In case of extended reset cause 3 (exception reset), additional values are returned containing the crash information. These are, in order, EXCCAUSE, EPC1, EPC2, EPC3, EXCVADDR, and DEPC.
Enters deep sleep mode. When the processor wakes back up depends on the supplied `options`. Unlike light sleep, waking from deep sleep restarts the processor, therefore this API never returns. Wake up can be triggered by a time period, or when a GPIO (or GPIOs) change level, or when a touchpad event occurs. If multiple different wakeup sources are specified, the processor will wake when any of them occur. Use [`node.bootreason()`](#nodebootreason) to determine what caused the wakeup.
Only RTC GPIO pins can be used to trigger wake from deep sleep, and they should be configured as inputs prior to calling this API. On the ESP32, the RTC pins are GPIOs 0, 2, 4, 12-15, 25-27, and 32-39. An error will be raised if any of the specified pins are not RTC-capable. If multiple pins are specified and `level=1` (which is the default), the wakeup will occur if *any* of the pins are high. If `level=0` then the wakeup will only occur if *all* the specified pins are low.
-`secs`, a number of seconds to sleep. This permits longer sleep periods compared to using the `us` parameter.
-`us`, a number of microseconds to sleep. If both `secs` and `us` are provided, the values are combined.

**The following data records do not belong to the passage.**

RE3446X_REVNo1: Long-Chain-Fatty-Acid- Coenzyme A Ligase (reversible) (No1) | 0.00023148 prot_O60488 [extracellular] + pmet_RE3446X_REV [peroxisome] => 10,11-dihydro-12-epi-LTB4 [peroxisome] + ATP [peroxisome] + CoA [peroxisome] | several | - | ACSL4 | -
RE3446X_REVNo2: Long-Chain-Fatty-Acid- Coenzyme A Ligase (reversible) (No2) | 0.00023148 prot_O95573 [extracellular] + pmet_RE3446X_REV [peroxisome] => 10,11-dihydro-12-epi-LTB4 [peroxisome] + ATP [peroxisome] + CoA [peroxisome] | several | - | ACSL3 | -
RE3446X_REVNo3: Long-Chain-Fatty-Acid- Coenzyme A Ligase (reversible) (No3) | 0.00023148 prot_O14975 [extracellular] + pmet_RE3446X_REV [peroxisome] => 10,11-dihydro-12-epi-LTB4 [peroxisome] + ATP [peroxisome] + CoA [peroxisome] | several | - | SLC27A2 | -
RE3446X_REVNo4: Long-Chain-Fatty-Acid- Coenzyme A Ligase (reversible) (No4) | 0.00023148 prot_P33121 [extracellular] + pmet_RE3446X_REV [peroxisome] => 10,11-dihydro-12-epi-LTB4 [peroxisome] + ATP [peroxisome] + CoA [peroxisome] | several | - | ACSL1 | -
RE3446X_REVNo5: Long-Chain-Fatty-Acid- Coenzyme A Ligase (reversible) (No5) | 0.00023148 prot_Q9ULC5 [extracellular] + pmet_RE3446X_REV [peroxisome] => 10,11-dihydro-12-epi-LTB4 [peroxisome] + ATP [peroxisome] + CoA [peroxisome] | several | - | ACSL5 | -
RE3446XNo2: Long-Chain-Fatty-Acid- Coenzyme A Ligase (No2) | 0.0095785 prot_O95573 [extracellular] + pmet_RE3446X [peroxisome] => 10,11-dihydro-LTB4-CoA [peroxisome] + AMP [peroxisome] + PPi [peroxisome] | several | - | ACSL3 | -
RE3446XNo3: Long-Chain-Fatty-Acid- Coenzyme A Ligase (No3) | 0.0095785 prot_O14975 [extracellular] + pmet_RE3446X [peroxisome] => 10,11-dihydro-LTB4-CoA [peroxisome] + AMP [peroxisome] + PPi [peroxisome] | several | - | SLC27A2 | -
RE3446XNo4: Long-Chain-Fatty-Acid- Coenzyme A Ligase (No4) | 0.0095785 prot_P33121 [extracellular] + pmet_RE3446X [peroxisome] => 10,11-dihydro-LTB4-CoA [peroxisome] + AMP [peroxisome] + PPi [peroxisome] | several | - | ACSL1 | -
RE3446XNo5: Long-Chain-Fatty-Acid- Coenzyme A Ligase (No5) | 0.0095785 prot_Q9ULC5 [extracellular] + pmet_RE3446X [peroxisome] => 10,11-dihydro-LTB4-CoA [peroxisome] + AMP [peroxisome] + PPi [peroxisome] | several | - | ACSL5 | -
The pathway described above: Biosynthesis of cofactors - Podospora pseudopauciseta
KEGG pathway ppsp01240
Class: Pathway map

Modules complete in this genome:
  Ubiquinone biosynthesis, eukaryotes, 4-hydroxybenzoate + polyprenyl-PP => ubiquinone (M00128)
  Adenine ribonucleotide biosynthesis, IMP => ADP,ATP (M00049)
  Pyrimidine ribonucleotide biosynthesis, UMP => UDP/UTP,CDP/CTP (M00052)
  C1-unit interconversion, eukaryotes (M00141)
  Biotin biosynthesis, pimeloyl-ACP/CoA => biotin (M00123)
  Heme biosynthesis, animals and fungi, glycine => heme (M00868)
  Lipoic acid biosynthesis, eukaryotes, octanoyl-ACP => dihydrolipoyl-H (M00882)
  Pyridoxal phosphate biosynthesis, R5P + glyceraldehyde-3P + glutamine => pyridoxal-P (M00916)
One subsystem of filtered-Reactions.tbl (DriesClose/Validation-PaRMMoSaHN), a genome-scale metabolic model of an organism or community that the file does not name: 6 reactions and 5 genes.

- ATP + L-Aspartate <-> ADP + 4-Phospho-L-aspartate in the cytosol. ATP:L-aspartate 4-phosphotransferase (EC 2.7.2.4), encoded by KMAKEL_11755.
- Phosphate + NADP + L-Aspartate4-semialdehyde <-> H+ + NADPH + 4-Phospho-L-aspartate in the cytosol. L-Aspartate-4-semialdehyde:NADP+ oxidoreductase (phosphorylating) (EC 1.2.1.11), encoded by KMAKEL_01320.
- Pyruvate + L-Aspartate4-semialdehyde -> H+ + H2O + (2S,4S)-4-Hydroxy-2,3,4,5-tetrahydrodipicolinate in the cytosol. L-Aspartate-4-semialdehyde hydro-lyase (adding pyruvate and cyclizing) (EC 4.3.3.7, 4.2.1.52), encoded by KMAKEL_11685.
- H+ + NADH + (2S,4S)-4-Hydroxy-2,3,4,5-tetrahydrodipicolinate -> H2O + NAD + tetrahydrodipicolinate in the cytosol. 2,3,4,5-Tetrahydrodipicolinate:NAD+ oxidoreductase (EC 1.17.1.8, 1.3.1.26), encoded by KMAKEL_11690.
- H+ + NADPH + (2S,4S)-4-Hydroxy-2,3,4,5-tetrahydrodipicolinate -> H2O + NADP + tetrahydrodipicolinate in the cytosol. 2,3,4,5-Tetrahydrodipicolinate:NADP+ oxidoreductase (EC 1.17.1.8, 1.3.1.26), encoded by KMAKEL_11690.
- H2O + NADP + meso-2,6-Diaminopimelate <-> H+ + NH3 + NADPH + L-2-Amino-6-oxopimelate in the cytosol. meso-2,6-diaminoheptanedioate:NADP+ oxidoreductase (deaminating) (EC 1.4.1.16), encoded by KMAKEL_02525.

Subsystem: L-lysine biosynthesis III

-`gpio`, a single GPIO number or a list of GPIOs. These pins must all be RTC-capable otherwise an error is raised.
-`level`. Whether to trigger when *any* of the GPIOs are high (`level=1`, which is the default if not specified), or when *all* the GPIOs are low (`level=0`).
-`isolate`. A list of GPIOs to isolate. Isolating a GPIO disables input, output, pullup, pulldown, and enables hold feature for an RTC IO. Use this function if an RTC IO needs to be disconnected from internal circuits in deep sleep, to minimize leakage current.

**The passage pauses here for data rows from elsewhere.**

A KEGG organism pathway
Organism: Sulfitobacter sp. TCYB15 (Prokaryotes > Bacteria > Alphaproteobacteria > Sulfitobacter)
Only part of this genome's gene assignments is listed here.

## Reaction sequence 1
1. Acetyl-[acyl-carrier protein] + Malonyl-[acyl-carrier protein] => Acetoacetyl-[acp]. Acetyl-[acyl-carrier protein] + Malonyl-[acyl-carrier protein] <=> Acetoacetyl-[acp] + CO2 + Acyl-carrier protein (R04355, EC 2.3.1.179, 2.3.1.41). Catalysed by 3-oxoacyl-[acyl-carrier-protein] synthase I: fabB (ABM428_12440); 3-oxoacyl-[acyl-carrier-protein] synthase II: fabF (ABM428_07790).
2. Acetoacetyl-[acp] <=> (3R)-3-Hydroxybutanoyl-[acyl-carrier protein]. Reaction R04533. No gene of this genome is placed on this step.
3. (3R)-3-Hydroxybutanoyl-[acyl-carrier protein] <=> But-2-enoyl-[acyl-carrier protein]. (3R)-3-Hydroxybutanoyl-[acyl-carrier protein] <=> But-2-enoyl-[acyl-carrier protein] + H2O (R04428, EC 4.2.1.59). Catalysed by 3-hydroxyacyl-[acyl-carrier protein] dehydratase / trans-2-decenoyl-[acyl-carrier protein] isomerase: fabA (ABM428_12435); 3-hydroxyacyl-[acyl-carrier-protein] dehydratase: fabZ (ABM428_09130).
4. But-2-enoyl-[acyl-carrier protein] <=> Butyryl-[acp]. Reaction R04429 or R04430. No gene of this genome is placed on this step.
5. Butyryl-[acp] + Malonyl-[acyl-carrier protein] => 3-Oxohexanoyl-[acp]. Butyryl-[acp] + Malonyl-[acyl-carrier protein] <=> 3-Oxohexanoyl-[acp] + CO2 + Acyl-carrier protein (R04952, EC 2.3.1.179, 2.3.1.41). Catalysed by 3-oxoacyl-[acyl-carrier-protein] synthase I: fabB; 3-oxoacyl-[acyl-carrier-protein] synthase II: fabF.
6. 3-Oxohexanoyl-[acp] <=> (3R)-3-Hydroxyhexanoyl-[acyl-carrier protein]. Reaction R04953. No gene of this genome is placed on this step.
7. (3R)-3-Hydroxyhexanoyl-[acyl-carrier protein] <=> trans-Hex-2-enoyl-[acp]. (3R)-3-Hydroxyhexanoyl-[acyl-carrier protein] <=> trans-Hex-2-enoyl-[acp] + H2O (R04954, EC 4.2.1.59). Catalysed by 3-hydroxyacyl-[acyl-carrier protein] dehydratase / trans-2-decenoyl-[acyl-carrier protein] isomerase: fabA; 3-hydroxyacyl-[acyl-carrier-protein] dehydratase: fabZ.
8. trans-Hex-2-enoyl-[acp] <=> Hexanoyl-[acp]. Reaction R04955 or R04956. No gene of this genome is placed on this step.
9. Hexanoyl-[acp] + Malonyl-[acyl-carrier protein] => 3-Oxooctanoyl-[acp]. Hexanoyl-[acp] + Malonyl-[acyl-carrier protein] <=> 3-Oxooctanoyl-[acp] + CO2 + Acyl-carrier protein (R04957, EC 2.3.1.179, 2.3.1.41). Catalysed by 3-oxoacyl-[acyl-carrier-protein] synthase I: fabB; 3-oxoacyl-[acyl-carrier-protein] synthase II: fabF.
10. 3-Oxooctanoyl-[acp] <=> (3R)-3-Hydroxyoctanoyl-[acyl-carrier protein]. Reaction R04536. No gene of this genome is placed on this step.
11. (3R)-3-Hydroxyoctanoyl-[acyl-carrier protein] <=> trans-Oct-2-enoyl-[acp]. (3R)-3-Hydroxyoctanoyl-[acyl-carrier protein] <=> trans-Oct-2-enoyl-[acp] + H2O (R04537, EC 4.2.1.59). Catalysed by 3-hydroxyacyl-[acyl-carrier protein] dehydratase / trans-2-decenoyl-[acyl-carrier protein] isomerase: fabA; 3-hydroxyacyl-[acyl-carrier-protein] dehydratase: fabZ.
12. trans-Oct-2-enoyl-[acp] <=> Octanoyl-[acp]. Reaction R04958 or R04959. No gene of this genome is placed on this step.
13. Octanoyl-[acp] + Malonyl-[acyl-carrier protein] => 3-Oxodecanoyl-[acp]. Octanoyl-[acp] + Malonyl-[acyl-carrier protein] <=> 3-Oxodecanoyl-[acp] + CO2 + Acyl-carrier protein (R04960, EC 2.3.1.179, 2.3.1.41). Catalysed by 3-oxoacyl-[acyl-carrier-protein] synthase I: fabB; 3-oxoacyl-[acyl-carrier-protein] synthase II: fabF.
14. 3-Oxodecanoyl-[acp] <=> (3R)-3-Hydroxydecanoyl-[acyl-carrier protein]. Reaction R04534. No gene of this genome is placed on this step.
15. (3R)-3-Hydroxydecanoyl-[acyl-carrier protein] <=> trans-Dec-2-enoyl-[acp]. (3R)-3-Hydroxydecanoyl-[acyl-carrier protein] <=> trans-Dec-2-enoyl-[acp] + H2O (R04535, EC 4.2.1.59). Catalysed by 3-hydroxyacyl-[acyl-carrier protein] dehydratase / trans-2-decenoyl-[acyl-carrier protein] isomerase: fabA; 3-hydroxyacyl-[acyl-carrier-protein] dehydratase: fabZ.
16. trans-Dec-2-enoyl-[acp] <=> Decanoyl-[acp]. Reaction R04961 or R04962. No gene of this genome is placed on this step.
17. Decanoyl-[acp] + Malonyl-[acyl-carrier protein] => 3-Oxododecanoyl-[acp]. Decanoyl-[acp] + Malonyl-[acyl-carrier protein] <=> 3-Oxododecanoyl-[acp] + CO2 + Acyl-carrier protein (R04963, EC 2.3.1.179, 2.3.1.41). Catalysed by 3-oxoacyl-[acyl-carrier-protein] synthase I: fabB; 3-oxoacyl-[acyl-carrier-protein] synthase II: fabF.
18. 3-Oxododecanoyl-[acp] <=> (3R)-3-Hydroxydodecanoyl-[acyl-carrier protein]. Reaction R04964. No gene of this genome is placed on this step.
19. (3R)-3-Hydroxydodecanoyl-[acyl-carrier protein] <=> trans-Dodec-2-enoyl-[acp]. (3R)-3-Hydroxydodecanoyl-[acyl-carrier protein] <=> trans-Dodec-2-enoyl-[acp] + H2O (R04965, EC 4.2.1.59). Catalysed by 3-hydroxyacyl-[acyl-carrier protein] dehydratase / trans-2-decenoyl-[acyl-carrier protein] isomerase: fabA; 3-hydroxyacyl-[acyl-carrier-protein] dehydratase: fabZ.
20. trans-Dodec-2-enoyl-[acp] <=> Dodecanoyl-[acyl-carrier protein]. Reaction R04724 or R04725. No gene of this genome is placed on this step.
21. Dodecanoyl-[acyl-carrier protein] + Malonyl-[acyl-carrier protein] => 3-Oxotetradecanoyl-[acp]. Dodecanoyl-[acyl-carrier protein] + Malonyl-[acyl-carrier protein] <=> 3-Oxotetradecanoyl-[acp] + CO2 + Acyl-carrier protein (R04726, EC 2.3.1.179, 2.3.1.41). Catalysed by 3-oxoacyl-[acyl-carrier-protein] synthase I: fabB; 3-oxoacyl-[acyl-carrier-protein] synthase II: fabF.
22. 3-Oxotetradecanoyl-[acp] <=> (3R)-3-Hydroxytetradecanoyl-[acyl-carrier protein]. Reaction R04566. No gene of this genome is placed on this step.
23. (3R)-3-Hydroxytetradecanoyl-[acyl-carrier protein] <=> trans-Tetradec-2-enoyl-[acp]. (3R)-3-Hydroxytetradecanoyl-[acyl-carrier protein] <=> trans-Tetradec-2-enoyl-[acp] + H2O (R04568, EC 4.2.1.59). Catalysed by 3-hydroxyacyl-[acyl-carrier protein] dehydratase / trans-2-decenoyl-[acyl-carrier protein] isomerase: fabA; 3-hydroxyacyl-[acyl-carrier-protein] dehydratase: fabZ.
24. trans-Tetradec-2-enoyl-[acp] <=> Tetradecanoyl-[acp]. Reaction R04966 or R04967. No gene of this genome is placed on this step.
25. Tetradecanoyl-[acp] + Malonyl-[acyl-carrier protein] => 3-Oxohexadecanoyl-[acp]. Tetradecanoyl-[acp] + Malonyl-[acyl-carrier protein] <=> 3-Oxohexadecanoyl-[acp] + CO2 + Acyl-carrier protein (R04968, EC 2.3.1.179, 2.3.1.41). Catalysed by 3-oxoacyl-[acyl-carrier-protein] synthase I: fabB; 3-oxoacyl-[acyl-carrier-protein] synthase II: fabF.
26. 3-Oxohexadecanoyl-[acp] <=> (3R)-3-Hydroxypalmitoyl-[acyl-carrier protein]. Reaction R04543. No gene of this genome is placed on this step.
27. (3R)-3-Hydroxypalmitoyl-[acyl-carrier protein] <=> trans-Hexadec-2-enoyl-[acp]. (3R)-3-Hydroxypalmitoyl-[acyl-carrier protein] <=> trans-Hexadec-2-enoyl-[acp] + H2O (R04544, EC 4.2.1.59). Catalysed by 3-hydroxyacyl-[acyl-carrier protein] dehydratase / trans-2-decenoyl-[acyl-carrier protein] isomerase: fabA; 3-hydroxyacyl-[acyl-carrier-protein] dehydratase: fabZ.
28. trans-Hexadec-2-enoyl-[acp] <=> Hexadecanoyl-[acp]. Reaction R04969 or R04970. No gene of this genome is placed on this step.

## Further reactions
Acetyl-CoA <=> Malonyl-CoA. ATP + Acetyl-CoA + HCO3- <=> ADP + Orthophosphate + Malonyl-CoA (R00742, EC 6.4.1.2). Catalysed by acetyl-CoA carboxylase, biotin carboxylase subunit: accC (ABM428_07645); acetyl-CoA carboxylase carboxyl transferase subunit beta: accD (ABM428_00975); acetyl-CoA carboxylase biotin carboxyl carrier protein: accB (ABM428_07650).
Malonyl-CoA => Malonyl-[acyl-carrier protein]. Malonyl-CoA + Acyl-carrier protein <=> CoA + Malonyl-[acyl-carrier protein] (R01626, EC 2.3.1.39). Catalysed by [acyl-carrier-protein] S-malonyltransferase: fabD (ABM428_07770).
Acyl-[acyl-carrier protein] + Malonyl-[acyl-carrier protein] => 3-Oxoacyl-[acyl-carrier protein]. Acyl-[acyl-carrier protein] + Malonyl-[acyl-carrier protein] <=> 3-Oxoacyl-[acyl-carrier protein] + CO2 + Acyl-carrier protein (R02768, EC 2.3.1.179, 2.3.1.41). Catalysed by 3-oxoacyl-[acyl-carrier-protein] synthase I: fabB; 3-oxoacyl-[acyl-carrier-protein] synthase II: fabF.
(3R)-3-Hydroxyacyl-[acyl-carrier protein] <=> trans-2,3-Dehydroacyl-[acyl-carrier protein]. (3R)-3-Hydroxyacyl-[acyl-carrier protein] <=> trans-2,3-Dehydroacyl-[acyl-carrier protein] + H2O (R10208, EC 4.2.1.59). Catalysed by 3-hydroxyacyl-[acyl-carrier protein] dehydratase / trans-2-decenoyl-[acyl-carrier protein] isomerase: fabA; 3-hydroxyacyl-[acyl-carrier-protein] dehydratase: fabZ.
Hexadecanoyl-[acp] + Malonyl-[acyl-carrier protein] => 3-Oxostearoyl-[acp]. Hexadecanoyl-[acp] + Malonyl-[acyl-carrier protein] <=> 3-Oxostearoyl-[acp] + Acyl-carrier protein + CO2 (R07762, EC 2.3.1.179, 2.3.1.41). Catalysed by 3-oxoacyl-[acyl-carrier-protein] synthase I: fabB; 3-oxoacyl-[acyl-carrier-protein] synthase II: fabF.
(3R)-3-Hydroxyoctadecanoyl-[acyl-carrier protein] <=> (2E)-Octadecenoyl-[acp]. (3R)-3-Hydroxyoctadecanoyl-[acyl-carrier protein] <=> (2E)-Octadecenoyl-[acp] + H2O (R07764, EC 2.3.1.-, 4.2.1.-). Catalysed by 3-hydroxyacyl-[acyl-carrier-protein] dehydratase: fabZ.
trans-Dec-2-enoyl-[acp] <=> cis-Dec-3-enoyl-[acp] (R07639, EC 5.3.3.14). Catalysed by 3-hydroxyacyl-[acyl-carrier protein] dehydratase / trans-2-decenoyl-[acyl-carrier protein] isomerase: fabA.

Name of this pathway: Fatty acid biosynthesis - Sulfitobacter sp. TCYB15
KEGG pathway suly00061
Class: Metabolism > Lipid metabolism

## Modules complete in this genome
Fatty acid biosynthesis, elongation (M00083)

-`pull`, boolean, whether to keep powering previously-configured internal pullup/pulldown resistors. Default is `false` if not specified.
-`touch`, boolean, whether to trigger wakeup from any previously-configured touchpads. Default is `false` if not specified.
If an empty options table is specified, ie no wakeup sources, then the chip will sleep forever with no way to wake it (except for power cycling or triggering the reset pin/button).
-`type`: type is either string "long" or "short". long: press the key for 3 seconds, short: press shortly(less than 3 seconds)
-`function`: user defined function which is called when key is pressed. If nil, remove the user defined function. Default function: long: change LED blinking rate, short: reset chip
Do **not** attempt to `print()` or otherwise induce the Lua interpreter to produce output from within the callback function. Doing so results in infinite recursion, and leads to a watchdog-triggered restart.
-`output_fn(str)` a function accept every output as str, and can send the output to a socket (or maybe a file). `nil` to unregister the previous function.
-`serial_output` 1 output also sent out the serial port. 0: no serial output. Defaults to 1 if not specified.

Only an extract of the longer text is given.